RECORDS SUPPLIED>

────────────────────────────────────────

Relations of Homo sapiens SRC in PhosphoSitePlus, through Pathway Commons

SRC changes the state of ARAF [PMID 7542586, 8876196, 9020159, 9234708, 9823899, 10205168 and 26 more]; ARHGEF4 [PMID 1652056, 7982920, 8052307, 9029085, 9307042, 9593664 and 25 more]; BCAR1 [PMID 8621540, 10446041, 10753828, 11257116, 11369622, 11604500 and 36 more]; BMX [PMID 10688651, 11331870, 14532277, 27601470]; CALM1 [PMID 1708307, 8125934, 8316840, 8639568, 8903320, 9115251 and 21 more]; CALM2 [PMID 1708307, 8125934, 8316840, 8639568, 8903320, 9115251 and 21 more]; CALM3 [PMID 1708307, 8125934, 8316840, 8639568, 8903320, 9115251 and 21 more]; CBL [PMID 9525940, 9890970, 9988765, 10829062, 11804588, 11994282 and 18 more]; CDC42 [PMID 11817894, 14506284, 15788770, 20736484]; CDH1 [PMID 8081883, 9628900, 10593980, 11279024, 11836526, 12571228 and 14 more]; CDK4 [PMID 9325318, 10831586, 14597415, 16782892, 17254966, 17254967 and 11 more]; CHN2 [PMID 1708307, 8125934, 8316840, 8903320, 9115251, 9398617 and 15 more]; CTNNB1 [PMID 9628900, 10593980, 11279024, 11836526, 12571228, 12740122 and 27 more]; DAPP1 [PMID 1374684, 1381348, 2466336, 2833705, 7543144, 7624799 and 136 more]; DLG4 [PMID 9005855, 18721130, 21441918, 22709448, 24981431, 25330739]; DOK1 [PMID 1652056, 7982920, 8052307, 9029085, 9307042, 9593664 and 47 more]; EGFR [PMID 1314835, 1537335, 1688559, 2022651, 2022652, 2543678 and 261 more]; EPS8 [PMID 1652056, 7982920, 8052307, 9029085, 9307042, 9593664 and 52 more]; GAB1 [PMID 1374684, 1381348, 1652056, 2466336, 2833705, 7543144 and 202 more]; GJA1 [PMID 11035005, 12506110, 17360941, 17646646, 18065522, 18083107 and 19 more]; GRIN1 [PMID 9005855, 21113815, 21441918, 25330739]; GSN [PMID 1652056, 7982920, 8052307, 8744948, 9029085, 9307042 and 27 more]; GUCY1B1 [PMID 16079134, 18296501, 18485089]; HRAS [PMID 1379346, 1549362, 1604323, 1652056, 1708307, 2116237 and 169 more]; ITGB3 [PMID 8631894, 10330414, 11723131, 12359711, 14996908, 15695822 and 25 more].
SRC changes the state of JUP [PMID 8081883, 9628900, 14517306, 15872086]; KDR [PMID 10749680, 11103941, 11387210, 11600407, 12214271, 12464388 and 31 more]; KRAS [PMID 1604323, 1708307, 7542586, 7898932, 8125934, 8223433 and 82 more]; NRAS [PMID 1379346, 1604323, 1708307, 7542586, 7898932, 8125934 and 87 more]; PAK1 [PMID 10330411, 12006652, 12676796, 15333633, 15800193, 19664994 and 31 more]; PAK2 [PMID 12676796, 15800193, 16964243, 17494752, 18212344, 18319301 and 58 more]; PAK3 [PMID 12676796, 15800193, 17077177, 27251275, 36319849]; PARP1 [PMID 10811113, 15126337, 16024610, 18296501, 34762994]; PDPK1 [PMID 1374684, 1381348, 1652056, 2466336, 2833705, 7543144 and 154 more]; PIK3CA [PMID 1652056, 7982920, 8052307, 9029085, 9307042, 9593664 and 35 more]; PLCG2 [PMID 1374684, 1381348, 2466336, 2833705, 7517665, 7543144 and 165 more]; PPP2CA [PMID 1325671, 10978272, 12815057, 12921784, 15564375, 15637081 and 45 more]; PRKCD [PMID 1334462, 1708307, 2196173, 7499357, 7935392, 8125934 and 103 more]; PTK2 [PMID 7529876, 7597091, 8051157, 8824286, 9388267, 9706149 and 352 more]; PTPRA [PMID 7529876, 8670803, 10623581, 10698938, 11689444, 12387730 and 3 more]; PXN [PMID 7615549, 10753828, 11369622, 11695992, 11784715, 12590707 and 28 more]; RAC1 [PMID 1374684, 1381348, 1652056, 2466336, 2833705, 7479768 and 323 more]; RAF1 [PMID 7542586, 7692235, 8876196, 9020159, 9234708, 9689060 and 65 more]; RAPGEF1 [PMID 10318861, 10976102, 12734187, 14551197, 15320955, 18957052 and 7 more]; RET [PMID 8637703, 10445857, 11713247, 11956105, 12444552, 14711813 and 17 more]; RHOA [PMID 1374684, 1381348, 2466336, 2833705, 7479768, 7543144 and 208 more]; RRAS [PMID 1708307, 7997267, 8125934, 8316840, 8903320, 9032297 and 29 more]; SDC2 [PMID 15564375, 16893902, 16997272, 25884760]; SHC1 [PMID 1374684, 1381348, 2466336, 2833705, 7543144, 7568118 and 225 more]; SPTAN1 [PMID 7529876, 12387730, 12446661, 18180459, 19690332, 20562096 and 5 more].
SRC changes the state of STAT1 [PMID 8197134, 9153303, 9355737, 9724754, 10358045, 10542198 and 142 more]; STAT3 [PMID 8626374, 9153303, 9154828, 9305919, 9344858, 9355737 and 423 more]; STAT5A [PMID 9153303, 9355737, 9573010, 9813040, 10358045, 10803464 and 136 more]; STAT5B [PMID 9153303, 9355737, 10358045, 11046040, 11369651, 11751923 and 71 more]; TFG [PMID 1374684, 1381348, 2466336, 2833705, 7543144, 7624799 and 119 more]; THRB [PMID 22227104, 25275301, 27254276]; VAV3 [PMID 1374684, 1381348, 2466336, 2833705, 7543144, 7624799 and 133 more]; WASF1 [PMID 1374684, 1381348, 1652056, 2466336, 2833705, 7543144 and 152 more]; YAP1 [PMID 14765127, 18280240, 18701449, 20190765, 20562096, 23852372 and 17 more].
SRC controls phosphorylation of ABL1 [PMID 10635328, 11847100, 16076903, 16787943, 22975324, 32393599]; ACLY [PMID 15592455, 16464493, 16493040, 17016520, 17360941, 19369195 and 12 more]; AFAP1 [PMID 9655255, 21983960, 25884760]; AGO2 [PMID 19835603, 21071408, 23636329, 25036361, 25175024, 26443379 and 4 more]; AGTR1 [PMID 9516477, 15143154]; AKAP8 [PMID 18698806, 21403953, 21447384, 22461510, 25770215, 25814448]; ANXA1 [PMID 2457390, 16052208, 18180459, 20007894, 20190765, 20562096 and 8 more]; ANXA2 [PMID 15302870, 16497976, 17016520, 17287340, 17389395, 17646646 and 63 more]; AP2B1 [PMID 15592455, 17456551, 18083107, 18938240]; AR [PMID 17045208, 20383201, 28055971, 31819114]; ARAF [PMID 7542586, 8876196, 9020159, 9234708, 9823899, 10205168 and 20 more]; ARHGAP35 [PMID 15592455, 16464493, 16493040, 16497976, 16513268, 16946300 and 52 more]; ARHGAP5 [PMID 10713673, 18180459, 18829532, 19534553, 20007894, 20090780 and 6 more]; ARHGDIA [PMID 16943322, 20028975, 20736484, 21253578, 25814448, 32003021 and 1 more]; ARHGDIB [PMID 15592455, 18180459, 19321744, 20562096, 23628362, 23874979 and 4 more]; ARHGEF2 [PMID 31420453]; ARHGEF4 [PMID 18653540]; ARHGEF7 [PMID 16892055, 17093062, 20375009, 34582006]; ATG9A [PMID 21983960, 27934868]; ATP1A1 [PMID 16946300, 17016520, 17360941, 17389395, 18083107, 18180459 and 31 more]; ATXN2L [PMID 18698806]; AURKA [PMID 16083426, 18691976, 25159151, 27242098]; BAIAP2L1 [PMID 18180459, 18707149, 19534553, 20007894, 20736484, 21253578 and 3 more]; BCAR1 [PMID 10446041, 10753828, 11257116, 11369622, 12590707, 12601080 and 29 more]; BCKDK [PMID 32238881].
RLIG1 (Homo sapiens): relations recorded in Comparative Toxicogenomics Database
Gene-to-gene relations here were derived automatically, often by joining two papers through a shared chemical. They need not mean that one gene acts on the other.

RLIG1 has its expression controlled by NOG [PMID 27188386].
RLIG1 has its state changed by ABCB1 [PMID 25728017, 28903495]; ALAD [PMID 16341691, 19515364, 20510440, 28903495, 30025905, 30081045]; ALDH2 [PMID 28212632, 28903495]; BACH1 [PMID 28903495, 36096218]; GCLM [PMID 25728017, 28903495]; GSTT1 [PMID 25728017, 28903495]; HECTD4 [PMID 28212632, 28903495]; MT2A [PMID 22005883, 28903495]; MYL2 [PMID 28212632, 28903495]; OGA; SLC11A2 [PMID 25483413, 28903495]; SLC4A7 [PMID 17687451, 28903495]; STIM1 [PMID 24953315, 28903495]; TRPC1 [PMID 24953315, 28903495]; VDR [PMID 19515364, 20692022, 23433214, 28903495].
RLIG1 is affected by FR900359 [PMID 37730182]; N(alpha)-methyl-L-tryptophan [PMID 31054353]; Resveratrol [PMID 23557933]; T-2 toxin [PMID 31863870]; aflatoxin B1 [PMID 27153756]; all-trans-retinoic acid [PMID 33167477]; aristolochic acid A [PMID 33212167]; atrazine [PMID 22378314]; benzo[a]pyrene [PMID 27901495]; bisphenol A [PMID 25181051, 29275510, 31601247]; dicrotophos [PMID 28302478]; dorsomorphin [PMID 27188386]; enzyme inhibitor [PMID 23301498]; fulvestrant [PMID 31601247]; lead(0) [PMID 28903495]; methyl methanesulfonate [PMID 23649840]; phenylmercury acetate [PMID 26272509, 27188386]; sodium arsenite [PMID 21281968]; thimerosal [PMID 27188386]; valproic acid [PMID 23179753, 27188386].
# ADSL
Type: protein
Organism: Homo sapiens
Identifier: P30566
Protein name: Adenylosuccinate lyase

Curated causal relations that act on it:
1. EGLN2 (Prolyl hydroxylase EGLN2) up-regulates the activity of ADSL by hydroxylation at Pro24 (LASRYASpEMCFVFS).
  Evidence (PMID 31729379; Homo sapiens, HEK-293 cell): ADSL is hydroxylated by EglN2 on Proline 24. An integrated transcriptomics and metabolomics analysis reveals that ADSL activates the oncogenic cMYC pathway by regulating cMYC protein level via a mechanism requiring ADSL proline 24 hydroxylation. ADSL regulates cMYC protein level through adenosine levels
GPHA2 (Homo sapiens): relations recorded in Comparative Toxicogenomics Database
This database curates links between chemicals and genes. Its gene-to-gene pairs are inferred by rule, often only because both genes are linked to the same chemical, so the cited papers may not show a direct effect.

GPHA2 has its expression controlled by NOG [PMID 27188386].
GPHA2 is affected by CGP 52608 [PMID 28238834]; aflatoxin B1 [PMID 27153756]; benzo[a]pyrene [PMID 27901495]; bisphenol A [PMID 30903817, 31601247]; cyclosporin A [PMID 25562108]; dorsomorphin [PMID 27188386]; entinostat [PMID 26272509, 27188386]; quercetin [PMID 21632981]; testosterone [PMID 33359661].
GPHA2 is in a complex with RORA.
YNCD0024C (SGD:S000006777)
Organism: Saccharomyces cerevisiae S288C
Type: Gene Ontology causal activity model

Annotated activities:
- YNCD0024C acts in translational elongation [curator inference: PMID 9023104]
- YNCD0024C has triplet codon-amino acid adaptor activity [match to sequence model: PMID 9023104]
Other statements:
- YNCD0024C (located in cytosol) [curator inference: PMID 9023104]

────────────────────────────────────────

WHAT IS NEEDED>
Working through the records above, copy each line in which "controlled" is found.

FINISHED TASK>
RLIG1 has its expression controlled by NOG [PMID 27188386].
GPHA2 has its expression controlled by NOG [PMID 27188386].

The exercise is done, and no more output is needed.